Tem jurisdição o Estado onde tudo aconteceu – Angola. E terão os Estados da nacionalidade das vítimas onde também se inclui Portugal. Quantos portugueses desapareceram? Têm jurisdição, porventura, Estados que possam investigar ao abrigo da jurisdição universal. Não é, no entanto, possível investigar de forma efectiva sem Angola o querer.

Quarenta e oito anos. O Estado angolano, responsável pelos actos, tem o dever de prevenir que se repitam. Mas, até hoje, segundo a Amnistia Internacional, continuam a existir desaparecimentos forçados em Angola.

O Estado angolano tem de reconhecer publicamente os desaparecimentos, permitir investigações independentes, céleres, exaustivas e com participação das vítimas. Investigações que devem envolver organismos internacionais, com experiência e credibilidade.

A realidade actual é o oposto.

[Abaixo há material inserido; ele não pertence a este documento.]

microRNA set: semi-lunar valve development
Species: Homo sapiens
Database: miEAA, miRPathDB GO Biological process mature

microRNAs (24):
- hsa-miR-135a-5p
- hsa-miR-138-5p
- hsa-miR-144-5p
- hsa-miR-145-5p
- hsa-miR-146a-5p
- hsa-miR-153-3p
- hsa-miR-181a-5p
- hsa-miR-199a-5p
- hsa-miR-200b-3p
- hsa-miR-200c-3p
- hsa-miR-204-5p
- hsa-miR-21-5p
- hsa-miR-211-5p
- hsa-miR-214-3p
- hsa-miR-29b-3p
- hsa-miR-30b-5p
- hsa-miR-34a-5p
- hsa-miR-410-3p
- hsa-miR-422a
- hsa-miR-4693-5p
- hsa-miR-506-3p
- hsa-miR-543
- hsa-miR-619-3p
- hsa-miR-9-5p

Em 2021, o Presidente falou publicamente pela primeira vez – uma esperança efémera. As vítimas continuam ignoradas, enquanto responsáveis são condecorados. O suposto processo de reconciliação iniciado não é digno desse nome. A comissão criada para o efeito (Civicop) não é verdadeiramente um mecanismo que satisfaça aquelas exigências decorrentes do direito internacional e mesmo do próprio direito interno constitucional angolano.

O mandato da Civicop exclui busca da verdade, responsabilização, reparação ou reforma institucional. Inviabilizada fica assim, à partida, qualquer tentativa séria de reparação e reconciliação e de honrar a memória das vítimas.

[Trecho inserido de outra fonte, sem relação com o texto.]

Ccdc122 Ccdc124 Ccdc126 Ccdc127 Ccdc138 Ccdc146 Ccdc157 Ccdc158 Ccdc172 Ccdc174 Ccdc25 Ccdc34 Ccdc43 Ccdc47 Ccdc50 Ccdc57 Ccdc59 Ccdc6 Ccdc77 Ccdc82 Ccdc88a Ccdc88c Ccdc9 Ccdc92 Ccdc92b
Cchcr1 Ccl25 Ccna2 Ccnb3 Ccnc Ccne1 Ccne2 Ccnf Ccng2 Ccni Ccnk Ccnl2 Ccno Ccnt1 Ccnyl1 Ccp110 Ccr1l1 Cct3 Cct7 Cd164 Cd2ap Cd300e Cd320 Cd36 Cd47
Cd55 Cdc14b Cdc20 Cdc25a Cdc27 Cdc34 Cdc37l1 Cdc40 Cdc42 Cdc42bpa Cdc42bpb Cdc42bpg Cdc42ep3 Cdc42se1 Cdc42se2 Cdc45 Cdc50b Cdc6 Cdc7 Cdca2 Cdca4 Cdca5 Cdh2 Cdh7 Cdip1
Cdipt Cdiptos Cdk11b Cdk12 Cdk13 Cdk16 Cdk20 Cdk2ap2 Cdk5r1 Cdk5rap2 Cdk6 Cdk8 Cdk9 Cdkl2 Cdkl3 Cdkn2a Cdkn2aip Cdkn2c Cdkn2d Cdkn3 Cdon Cdv3 Cdx1 Cebpg Cecr2
Celf1 Celf2 Celf5 Celf6 Celsr3 Cenpf Cenpi Cenpk Cenpn Cenps Cenpv Cenpw Cep104 Cep112 Cep120 Cep126 Cep135 Cep162 Cep170 Cep192 Cep20 Cep250 Cep290 Cep350 Cep41
Cep55 Cep63 Cep68 Cep76 Cep78 Cep83 Cep85 Cep95 Cept1 Cers2 Cers5 Cetn4 Cfap184 Cfap20 Cfap210 Cfap263 Cfap36 Cfap410 Cfap61 Cfap69 Cfap97 Cfl2 Cftr Cggbp1 Cgrrf1
Champ1 Chchd2 Chchd6 Chchd7 Chd1l Chd8 Cherp Chfr Chic1 Chic2 Chid1 Chka Chmp1a Chmp1b2 Chmp3 Chmp4b Chmp4c Chmp5 Chmp6 Chmp7 Chn1 Chordc1 Chp1 Chrac1 Chsy1
Chtop Chuk Ciao1 Ciao3 Ciapin1 Ciart Cibar1 Cic Cilk1 Cimip4 Cinp Cip2a Cirbp Cirsr Cisd1 Cisd2 Cish Cited1 Ckap2l Ckap5 Cks1b Cks1brt Clasp1 Clcn2 Clcn5
Clcn6 Cldn12 Cldnd1 Clgn Clhc1 Clic4 Clk4 Clock Clpb Clptm1 Clptm1l Clpx Clspn Clstn1 Cltc Cluh Cmc1 Cmc2 Cmpk1 Cmss1 Cmtm6 Cmtr1 Cmtr2 CN725425 Cnn3
Cnnm2 Cnnm3 Cnot11 Cnot2 Cnot4 Cnot6l Cnot7 Cnot9 Cnppd1 Cnpy3 Cnpy4 Cnst Cntln Cntnap2 Cntrl Cntrob Coa4 Coa7 Coa8 Cog3 Cog6 Cog7 Coil Col15a1 Commd1
Commd10 Commd1b Commd2 Commd3 Cop1 Copa Copb1 Cope Copg1 Cops3 Cops6 Cops7a Cops7b Cops8 Coq2 Coq3 Coq8a Coq9 Coro1c Coro6 Cox10 Cox11 Cox14 Cox15 Cox18
Cox20 Cox4i1 Cox5a Cox5b Cox5b-ps Cox6c Coxfa4 Coxfa4l3 Cpd Cpeb1 Cpeb2 Cpeb3 Cpeb4 Cplane1 Cpne3 Cpne4 Cpne8 Cpne9 Cpped1 Cpsf2 Cpsf4 Cpsf6 Cpt2 Crat Crb3
Crbn Crcp Crebl2 Crebrf Crebzf Creld2 Crem Crip2 Cript Crk Crkl Crlf2 Crlf3 Crls1 Crnkl1 Crtc1 Crtc2 Cry2 Crybg1 Crygn Cryz Cryzl1 Csde1 Cse1l Csgalnact2
Csk Csnk1a1 Csnk1e Csnk1g1 Cspp1 Cstf2 Cstf3 Cstl1 Ctbp1 Ctcf Ctcfl Ctdnep1 Ctdsp1 Ctdsp2 Ctdspl Ctdspl2 Ctnna1 Ctnna2 Ctnna3 Ctnnb1 Ctnnbip1 Ctnnbl1 Cttnbp2 Ctu2 Cubn
Cul1 Cul3 Cul4a Cul4b Cul5 Cuta Cutc Cux1 Cwc15 Cwc22 Cwf19l1 Cxxc1 Cyb561 Cyb561d1 Cyb5r3 Cyb5r4 Cycs Cyld Cyp19a1 Cyp2c38 Cyp2c66 Cyp39a1 Cyrib Cystm1 Cyth2
Czib D3Ertd751e D430041D05Rik D5Ertd579e D930048N14Rik Dab2ip Dag1 Dap3 Dapk2 Daxx Dazap2 Dazl Dbf4 Dbil5 Dbn1 Dbp Dbt Dcaf10 Dcaf13 Dcaf15 Dcaf17 Dcaf5 Dcaf6 Dcbld2 Dck
Dclk2 Dclre1a Dcp1a Dcp2 Dcph1 Dcps Dcst1 Dctn1 Dctn5 Dcun1d1 Dcun1d2 Ddb1 Ddb2 Ddhd1 Ddhd2 Ddi2 Ddit3 Ddit4l Ddx11 Ddx19a Ddx20 Ddx24 Ddx25 Ddx31 Ddx39b
Ddx4 Ddx41 Ddx42 Ddx43 Ddx49 Ddx50 Ddx51 Ddx59 Ddx6 Dedd Degs2 Dek Dennd11 Dennd1a Dennd2c Dennd3 Dennd4b Dennd5a Dennd5b Dennd6b Derl2 Derl3 Desi1 Desi2 Dexi
Dffb Dgat1 Dgcr2 Dgcr8 Dgkd Dgkz Dguok Dhps Dhrs1 Dhrs13 Dhx29 Dhx32 Dhx34 Dhx35 Dhx37 Dhx40 Dhx8 Dhx9 Diablo Diaph1 Dimt1 Dip2a Dip2c Dipk1a Dipk2a
Dis3l Dis3l2 Disc1 Disp2 Disp3 Dixdc1 Dlg1 Dlg3 Dlgap3 Dlk1 Dll4 Dmc1 Dmrt1 Dmrta2 Dmrtc2 Dmxl1 Dna2 Dnaaf19 Dnai1 Dnai4 Dnaja1 Dnaja2 Dnaja3 Dnajb1 Dnajb11
Dnajb13 Dnajb14 Dnajb3 Dnajb4 Dnajb9 Dnajc1 Dnajc11 Dnajc15 Dnajc16 Dnajc17 Dnajc19 Dnajc2 Dnajc25 Dnajc30 Dnajc5b Dnajc7 Dnajc9 Dnal1 Dnmt1 Dnmt3a Dnpep Dock3 Dock5 Dok6 Dop1a
Dot1l Dpep3 Dpf1 Dpf2 Dph5 Dph6 Dpm2 Dpy19l3 Dpy30 Dpysl2 Dram1 Dram2 Drc1 Drc3 Drc8 Drd2 Drg1 Drosha Dsel Dsg1c Dtd1 Dtl Dtnb Dtnbp1 Dtwd1
Dtwd2 Dus1l Dus2 Dus3l Dusp1 Dusp14 Dusp18 Dusp22 Dvl1 Dync1li1 Dynll2 Dyrk1a Dyrk1b Dzank1 E2f1 E2f3 E2f4 E2f5 E2f6 E2f7 E2f8 E4f1 Eaf2 Eapp Ears2
Ebag9 Echdc1 Ecpas Ecsit Ect2 Eda Edem3 Eea1 Eed Eef1a1 Eef1akmt2 Eef1g Eefsec Eeig1 Eeig2 Efcab14 Efhc1 Eftud2 Egf Egln2 Ehbp1 Ehd1 Ehmt1 Ehmt2 Eid2
Eid2b Eif1a Eif1ad Eif1b Eif2a Eif2ak1 Eif2b1 Eif2b3 Eif2b4 Eif2b5 Eif2s1 Eif2s3x Eif2s3y Eif3d Eif3e Eif3h Eif3j1 Eif3l Eif4a1 Eif4e2 Eif4enif1 Eif4g2 Eif4h Eif5 Eif5a
Eif5b Elac1 Elavl2 Elf1 Elf2 Elk4 Ell Elmod2 Elof1 Elovl2 Elovl7 Elp1 Elp3 Elp4 Elp5 Emc10 Emc2 Emc3 Emc7 Emc8 Emd Eme2 Emg1 Eml1 Eml6
Emp3 Emsy Enah Endov Enoph1 Enpp4 Entpd5 Entrep3 Ep300 Ep400 Epb41 Epb41l4b Epb41l5 Epc1 Epg5 Epm2aip1 Epo Eps15 Epyc Erbin Erc1 Ercc6l2 Erfe Eri2 Erlin1
Erlin2 Ermp1 Ern1 Ero1a Ero1b Erp29 Erp44 Errfi1 Esco1 Esco2 Esf1 Esp15 Esrra Esyt2 Etf1 Etfa Etnk1 Ets2 Evi5 Evi5l Ewsr1 Exd1 Exd2 Exo1 Exoc2
Exoc5 Exoc6b Exoc7 Exosc1 Exosc10 Exosc2 Exosc3 Exosc5 Exosc7 Exosc8 Extl2 Extl3 Ezh2 F8a Fa2h Faap100 Faf1 Fam114a2 Fam117b Fam120a Fam120c Fam133b Fam135a Fam163b Fam168a
Fam169a Fam171a1 Fam171a2 Fam178b Fam193a Fam199x Fam204a Fam216a Fam219a Fam222a Fam227a Fam227b Fam228b Fam229b Fam241a Fam24a Fam3c Fam53c Fam72a Fam8a1 Fam90a1b Fam91a1 Fam98b Fam98c Fan1
Fancc Fancd2 Fance Fancf Fancg Fancl Fank1 Far1 Farp2 Fars2 Fastk Fastkd3 Fastkd5 Fbll1 Fbn2 Fbxl16 Fbxl17 Fbxl20 Fbxl3 Fbxl5 Fbxo21 Fbxo24 Fbxo30 Fbxo31 Fbxo34
Fbxo36 Fbxo42 Fbxo47 Fbxo5 Fbxo7 Fbxo9 Fbxw11 Fbxw7 Fbxw9 Fcf1 Fcgr2b Fchsd2 Fdx1 Fem1b Fermt2 Ferry3 Ffar4 Fgd6 Fgf11 Fgf16 Fgfr1op2 Fgfr2 Fgfr3 Fgfrl1 Fhip1b
Fhl4 Fhod1 Fibin Ficd Fig4 Figla Fignl1 Fip1l1 Fitm2 Fkbp15 Fkbp1a Fkbp5 Fkbp8 Fkbp9 Flot1 Flot2 Fmc1 Fmn2 Fmnl2 Fmnl3 Fmr1 Fmr1nb Fn1 Fnbp1l Fndc3a
Fndc3b Fnip1 Fntb Focad Folr1 Fos Fosb Foxa2 Foxa3 Foxc1 Foxd1 Foxj1 Foxj2 Foxj3 Foxk1 Foxk2 Foxred1 Fpgs Fpgt Fpr-rs3 Fra10ac1 Frg1 Frg2f1 Fsip1 Fstl5
Fto Fubp1 Fubp3 Furin Fxr2 Fzd1 Fzd3 Fzd4 Fzd7 Fzr1 G2e3 G3bp1 G3bp2 G530012D18Rik G6pc2 G6pc3 Gab2 Gabarapl2 Gabbr1 Gabpa Gabpb1 Gabpb2 Gad1 Galc Gale
Galnt11 Galnt2 Galnt4 Galnt5 Gan Gapvd1 Gar1 Garem1 Garnl3 Garre1 Gars1 Gart Gas2 Gatad1 Gatad2b Gatc Gatd1 Gbp8 Gca Gcdh Gclc Gclm Gcn1 Gde1 Gdpd1
Gdpd4 Gemin4 Gemin5 Gemin7 Gen1 Get1 Get4 Gfer Gfod2 Gfpt1 Gga3 Ggact Ggnbp2 Ggps1 Ggt7 Ghrh Gid4 Gin1 Gins1 Gins2 Gins3 Gins4 Gipc1 Git2 Gjb1
Gjc1 Gkap1 Glb1l Glcci1 Glce Gli2 Gli3 Glis1 Glis2 Glra1 Gls Glt28d2 Gltp Glud1 Glul Glyr1 Gm10190 Gm10644 Gm10715 Gm10717 Gm10718 Gm10719 Gm10720 Gm10722 Gm10840
Gm10941 Gm11168 Gm14151 Gm20390 Gm20503 Gm20517 Gm20518 Gm20715 Gm21738 Gm21992 Gm27021 Gm27029 Gm28047 Gm28778 Gm29427 Gm29609 Gm3625 Gm37240 Gm42878 Gm43720 Gm49486 Gm5113 Gm5447 Gm5464 Gm5617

A Comissão é controlada por membros do Governo e serviços de segurança. Exemplo a mostrar a parcialidade da sua actuação: agentes da DISA, responsáveis pelos crimes, são considerados também vítimas.

Existe total falta de transparência não se encontra online qualquer informação técnica, legal ou procedimental. Vítimas que questionam são apartadas.

Entrega de ossadas de familiares que, após análise independente de ADN, não correspondiam de todo aos desaparecidos a que alegadamente pertenciam.

Exumações exibidas em directo, sem respeito por procedimentos técnicos nem pela dignidade humana. Imagens sensacionalistas, com retroescavadoras arrancando restos humanos como se fossem entulho.

Vítimas sob vigilância e intimidação. O medo ainda é real. É por isso que tão poucas vozes se pronunciam.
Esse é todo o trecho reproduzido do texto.